Paper: PMC7908806
Gene lists read by software from the paper's tables and supplementary files (Rummagene). Names were converted to human gene symbols, whatever the organism studied; row order is not kept.

Column: 13148_2021_1030_MOESM2_ESM.xlsx-Network_node-Matching_Attribute; 13148_2021_1030_MOESM2_ESM.xlsx-Network_node-name; 13148_2021_1030_MOESM2_ESM.xlsx-Network_node-shared_name
Caption: When restricting the SHS analyses to 450 K, 1**2**  Additional file 2. Network nodes and network edges for the protein-protein interaction network
Genes (223): RPA2, PBX4, INSM1, ASS1, TTLL6, SHH, FZD10, FGF1, GRID1, ALDH2, FGF10, PTGDR2, HOXB3, EBF1, NPAT, HOXC6, AHRR, HK2, NCOR2, CEBPB, PRKAG2, ANKRD11, CBX6, CYB5R3, MEX3A, CDC5L, AGPAT1, NFATC1, POU3F2, NEUROG3, COL11A2, MAP1B, RPTOR, LYN, ANK2, P2RX5, SNRPN, PSD4, TCF21, THY1, NKX2-1, SHISA9, KLHDC8B, NIPAL2, IFT80, NR4A2, SULT2B1, BMI1, PRR16, TMEM67, DLG4, UPK1A, TBC1D30, CALCOCO1, IL21, PDLIM1, NEUROG2, ZNF395, FOXL2, PAX7, CRX, NKX6-1, GNAT1, STK32B, PPARGC1A, UNCX, EXOC6, API5, KALRN, PDE6A, PACRG, TRIB1, ZMIZ1, ZNF608, CFAP184, ACTA2, GRIN2B, CYP26C1, ERC2, SV2C, PRKAR1B, KHDRBS1, FIGN, EXT1, ACSS3, DBX1, POMC, CARTPT, ADPRHL1, TPBGL, BPI, MUC1, CBS, FAT1, THAP1, JUP, IL2RA, NUAK1, STX1A, CD53, PACSIN1, ADAMTS7, NELL1, GPR15, PDXK, USP36, MYC, PRDM16, BCL7A, TUBA1B, COL11A1, CD46, GABRB2, MTIF2, GATA4, ATN1, EDC3, RPS6KA2, PRDX1, ZFHX3, DDX4, QKI, SCNN1B, COL12A1, CPLX1, ATXN10, BRSK2, DIP2C, HOXC10, ADORA1, CSNK1D, CORO2B, FOXN1, TERT, TRIT1, CNTN4, IGFBP3, DGKI, CDC42BPB, HDAC4, VARS2, NODAL, SOX1, ADARB2, RSPO1, GALNT9, ATP8B4, ALLC, EN2, SOX17, ANO2, MUC5B, SCHIP1, ADAMTS9, GHDC, MELTF, ZBTB16, SPON2, PMEL, ST6GALNAC2, NUP98, CD180, DMRTA2, WT1, WDR83, EVX1, GBX1, MAD1L1, PDE1C, KCNG2, SMAD3, SND1, UBE2I, NKX2-6, GFI1, KIDINS220, RIC8B, GATA6, FAAP24, MYOM2, EFNA2, DCLRE1C, RBFOX1, BARHL2, KCNS3, MPRIP, SKI, DRGX, F2RL3, NEFM, HSPB2, PITPNM3, COL27A1, TRIM27, NOTCH1, WNT4, IFT140, NKX2-8, ZHX2, PPP2R1B, PRKN, ALPG, FHL2, FLT1, MLH3, SNAP25, APOBEC3A, GPC1, DLL1, NAXD, CSAD, DUSP29, VAX1, MAPK11, RPL23, KLF13, PRKAG3, SOX8, COL6A3, CCDC146, TNRC18, PLEKHH2, RPL38

Column: 13148_2021_1030_MOESM1_ESM.xlsx-Supplementary_Table_1-Unnamed_3
Caption: The elastic-net model for lymphatic–hematopoietic cancer selected **1**  Additional file 1. Hazard ratios (95% CIs) for lymphatic-hematopoietic, solid and overall cancers in the Strong Heart Study and the Framingham Heart Study
Genes (44): TRIT1, ADARB2, SOX1, MOV10L1, VXN, PRDX1, CALCOCO1, ANK2, PRSS36, CYP26C1, H1-1, ARPC1B, COL27A1, RLF, WT1, ARHGAP23, VAX1, COL11A1, DUSP29, PRKAG3, ILKAP, SH2B2, PLEKHH2, ZNF518B, ZMIZ1, CORO2B, SULT2B1, RIPOR2, GATA4, BCL7A, VGLL2, STK32B, DLG4, HOXC5, CNGA3, SCNN1B, PPARGC1A, NEUROG2, DLL1, UBE2QL1, PRDM16, DDHD1, MIIP, HSPB2

Column: 13148_2021_1030_MOESM1_ESM.xlsx-Supplementary_Table_2-Unnamed_3
Genes (90): UPK1A, FAT3, TMEM67, RSPO1, ACSS3, ANKMY1, ZBTB16, TRIM27, ZCCHC14, P2RX5, PPP2R1B, C1QL1, SOX8, EXT1, MUC5B, DGKI, TRIM15, DPF3, UBE2I, ACOT7, SPAG7, TATDN2, ABHD14B, PMEL, AMER3, RAP1GAP, NME4, FSD1, RPL38, CCDC146, COL11A2, GABRB2, F2RL3, MEDAG, GFI1, METTL16, HDAC4, ST6GALNAC2, SMAD3, SLFN12, FIGN, HEXIM2, UNCX, PCDHGA1, GNAT1, ZNF395, KLHDC8B, GRID1, CYB5R3, SCAND3, POU2F3, PDXK, DDAH1, GSC2, PACSIN1, NEFM, KLF13, GALT, NKX6-1, ZNF823, PCDHGA8, ADAD1, BOD1L2, USP45, WDR83, AHRR, ZNF827, IQCK, DCLRE1C, FOXI3, COL6A3, FGF1, TASP1, GALNT9, LDHD, QKI, WFDC1, ASS1, KCNS3, PRSS16, PRKAR1B, AJAP1, NODAL, PCDHB11, AMOTL2, POMC, HOXB3, ALLC, FHL2, ANKRD11

Column: 13148_2021_1030_MOESM1_ESM.xlsx-Supplementary_Table_3-Unnamed_3
Genes (60): KLHDC8B, COL18A1, ALLC, MYO1C, TMEM240, HDAC4, LILRA2, FOXC1, UNCX, DPF3, SAFB2, PUS3, GRID1, HEXIM2, TP73, FGF1, MKI67, ANKRD11, IRX4, CYRIA, RPL38, RAP1GAP, NMRAL1, DGKI, POTEA, MYC, PDXK, TATDN2, GALNT9, USP45, LDHD, MEGF6, NME4, QKI, FIGN, MEDAG, ACSS3, COL6A3, PCDHGA8, ARHGAP23, ADAD1, JUP, FHL2, GNAT1, PECAM1, DDAH1, CYB5R3, ANO2, ZNF823, PACSIN1, PIGM, GABRB2, TMEM67, ZNF836, ZBTB16, ZCCHC14, NCLN, F2RL3, PPP2R1B, WFDC1

Column: 13148_2021_Article_1030.nxml--Gene
Caption: by elastic-net were DVPs as well. We found 432 DVRs for lymphatic–hematopoietic cancers (Table **8**)  Top 15 Differentially Variable Regions for lymphatic–hematopoietic cancersFAM65BWT1SLC52A3BLCAPHOXA2NWD1LOC648987ETV3NFIXGLI2ARHGAP23PPP5D1FAM171A2ACSBG1RAI1
Genes (13): RIPOR2, ARHGAP23, FAM171A2, SLC52A3, WT1, NWD1, HOXA2, RAI1, GLI2, BLCAP, ETV3, NFIX, ACSBG1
○ ○ ○ ○ ○
* Your instructions
Extract the listing in its entirety and repeat it exactly.

* Reply
Paper: PMC7908806
Gene lists read by software from the paper's tables and supplementary files (Rummagene). Names were converted to human gene symbols, whatever the organism studied; row order is not kept.

Column: 13148_2021_1030_MOESM2_ESM.xlsx-Network_node-Matching_Attribute; 13148_2021_1030_MOESM2_ESM.xlsx-Network_node-name; 13148_2021_1030_MOESM2_ESM.xlsx-Network_node-shared_name
Caption: When restricting the SHS analyses to 450 K, 1**2**  Additional file 2. Network nodes and network edges for the protein-protein interaction network
Genes (223): RPA2, PBX4, INSM1, ASS1, TTLL6, SHH, FZD10, FGF1, GRID1, ALDH2, FGF10, PTGDR2, HOXB3, EBF1, NPAT, HOXC6, AHRR, HK2, NCOR2, CEBPB, PRKAG2, ANKRD11, CBX6, CYB5R3, MEX3A, CDC5L, AGPAT1, NFATC1, POU3F2, NEUROG3, COL11A2, MAP1B, RPTOR, LYN, ANK2, P2RX5, SNRPN, PSD4, TCF21, THY1, NKX2-1, SHISA9, KLHDC8B, NIPAL2, IFT80, NR4A2, SULT2B1, BMI1, PRR16, TMEM67, DLG4, UPK1A, TBC1D30, CALCOCO1, IL21, PDLIM1, NEUROG2, ZNF395, FOXL2, PAX7, CRX, NKX6-1, GNAT1, STK32B, PPARGC1A, UNCX, EXOC6, API5, KALRN, PDE6A, PACRG, TRIB1, ZMIZ1, ZNF608, CFAP184, ACTA2, GRIN2B, CYP26C1, ERC2, SV2C, PRKAR1B, KHDRBS1, FIGN, EXT1, ACSS3, DBX1, POMC, CARTPT, ADPRHL1, TPBGL, BPI, MUC1, CBS, FAT1, THAP1, JUP, IL2RA, NUAK1, STX1A, CD53, PACSIN1, ADAMTS7, NELL1, GPR15, PDXK, USP36, MYC, PRDM16, BCL7A, TUBA1B, COL11A1, CD46, GABRB2, MTIF2, GATA4, ATN1, EDC3, RPS6KA2, PRDX1, ZFHX3, DDX4, QKI, SCNN1B, COL12A1, CPLX1, ATXN10, BRSK2, DIP2C, HOXC10, ADORA1, CSNK1D, CORO2B, FOXN1, TERT, TRIT1, CNTN4, IGFBP3, DGKI, CDC42BPB, HDAC4, VARS2, NODAL, SOX1, ADARB2, RSPO1, GALNT9, ATP8B4, ALLC, EN2, SOX17, ANO2, MUC5B, SCHIP1, ADAMTS9, GHDC, MELTF, ZBTB16, SPON2, PMEL, ST6GALNAC2, NUP98, CD180, DMRTA2, WT1, WDR83, EVX1, GBX1, MAD1L1, PDE1C, KCNG2, SMAD3, SND1, UBE2I, NKX2-6, GFI1, KIDINS220, RIC8B, GATA6, FAAP24, MYOM2, EFNA2, DCLRE1C, RBFOX1, BARHL2, KCNS3, MPRIP, SKI, DRGX, F2RL3, NEFM, HSPB2, PITPNM3, COL27A1, TRIM27, NOTCH1, WNT4, IFT140, NKX2-8, ZHX2, PPP2R1B, PRKN, ALPG, FHL2, FLT1, MLH3, SNAP25, APOBEC3A, GPC1, DLL1, NAXD, CSAD, DUSP29, VAX1, MAPK11, RPL23, KLF13, PRKAG3, SOX8, COL6A3, CCDC146, TNRC18, PLEKHH2, RPL38

Column: 13148_2021_1030_MOESM1_ESM.xlsx-Supplementary_Table_1-Unnamed_3
Caption: The elastic-net model for lymphatic–hematopoietic cancer selected **1**  Additional file 1. Hazard ratios (95% CIs) for lymphatic-hematopoietic, solid and overall cancers in the Strong Heart Study and the Framingham Heart Study
Genes (44): TRIT1, ADARB2, SOX1, MOV10L1, VXN, PRDX1, CALCOCO1, ANK2, PRSS36, CYP26C1, H1-1, ARPC1B, COL27A1, RLF, WT1, ARHGAP23, VAX1, COL11A1, DUSP29, PRKAG3, ILKAP, SH2B2, PLEKHH2, ZNF518B, ZMIZ1, CORO2B, SULT2B1, RIPOR2, GATA4, BCL7A, VGLL2, STK32B, DLG4, HOXC5, CNGA3, SCNN1B, PPARGC1A, NEUROG2, DLL1, UBE2QL1, PRDM16, DDHD1, MIIP, HSPB2

Column: 13148_2021_1030_MOESM1_ESM.xlsx-Supplementary_Table_2-Unnamed_3
Genes (90): UPK1A, FAT3, TMEM67, RSPO1, ACSS3, ANKMY1, ZBTB16, TRIM27, ZCCHC14, P2RX5, PPP2R1B, C1QL1, SOX8, EXT1, MUC5B, DGKI, TRIM15, DPF3, UBE2I, ACOT7, SPAG7, TATDN2, ABHD14B, PMEL, AMER3, RAP1GAP, NME4, FSD1, RPL38, CCDC146, COL11A2, GABRB2, F2RL3, MEDAG, GFI1, METTL16, HDAC4, ST6GALNAC2, SMAD3, SLFN12, FIGN, HEXIM2, UNCX, PCDHGA1, GNAT1, ZNF395, KLHDC8B, GRID1, CYB5R3, SCAND3, POU2F3, PDXK, DDAH1, GSC2, PACSIN1, NEFM, KLF13, GALT, NKX6-1, ZNF823, PCDHGA8, ADAD1, BOD1L2, USP45, WDR83, AHRR, ZNF827, IQCK, DCLRE1C, FOXI3, COL6A3, FGF1, TASP1, GALNT9, LDHD, QKI, WFDC1, ASS1, KCNS3, PRSS16, PRKAR1B, AJAP1, NODAL, PCDHB11, AMOTL2, POMC, HOXB3, ALLC, FHL2, ANKRD11

Column: 13148_2021_1030_MOESM1_ESM.xlsx-Supplementary_Table_3-Unnamed_3
Genes (60): KLHDC8B, COL18A1, ALLC, MYO1C, TMEM240, HDAC4, LILRA2, FOXC1, UNCX, DPF3, SAFB2, PUS3, GRID1, HEXIM2, TP73, FGF1, MKI67, ANKRD11, IRX4, CYRIA, RPL38, RAP1GAP, NMRAL1, DGKI, POTEA, MYC, PDXK, TATDN2, GALNT9, USP45, LDHD, MEGF6, NME4, QKI, FIGN, MEDAG, ACSS3, COL6A3, PCDHGA8, ARHGAP23, ADAD1, JUP, FHL2, GNAT1, PECAM1, DDAH1, CYB5R3, ANO2, ZNF823, PACSIN1, PIGM, GABRB2, TMEM67, ZNF836, ZBTB16, ZCCHC14, NCLN, F2RL3, PPP2R1B, WFDC1

Column: 13148_2021_Article_1030.nxml--Gene
Caption: by elastic-net were DVPs as well. We found 432 DVRs for lymphatic–hematopoietic cancers (Table **8**)  Top 15 Differentially Variable Regions for lymphatic–hematopoietic cancersFAM65BWT1SLC52A3BLCAPHOXA2NWD1LOC648987ETV3NFIXGLI2ARHGAP23PPP5D1FAM171A2ACSBG1RAI1
Genes (13): RIPOR2, ARHGAP23, FAM171A2, SLC52A3, WT1, NWD1, HOXA2, RAI1, GLI2, BLCAP, ETV3, NFIX, ACSBG1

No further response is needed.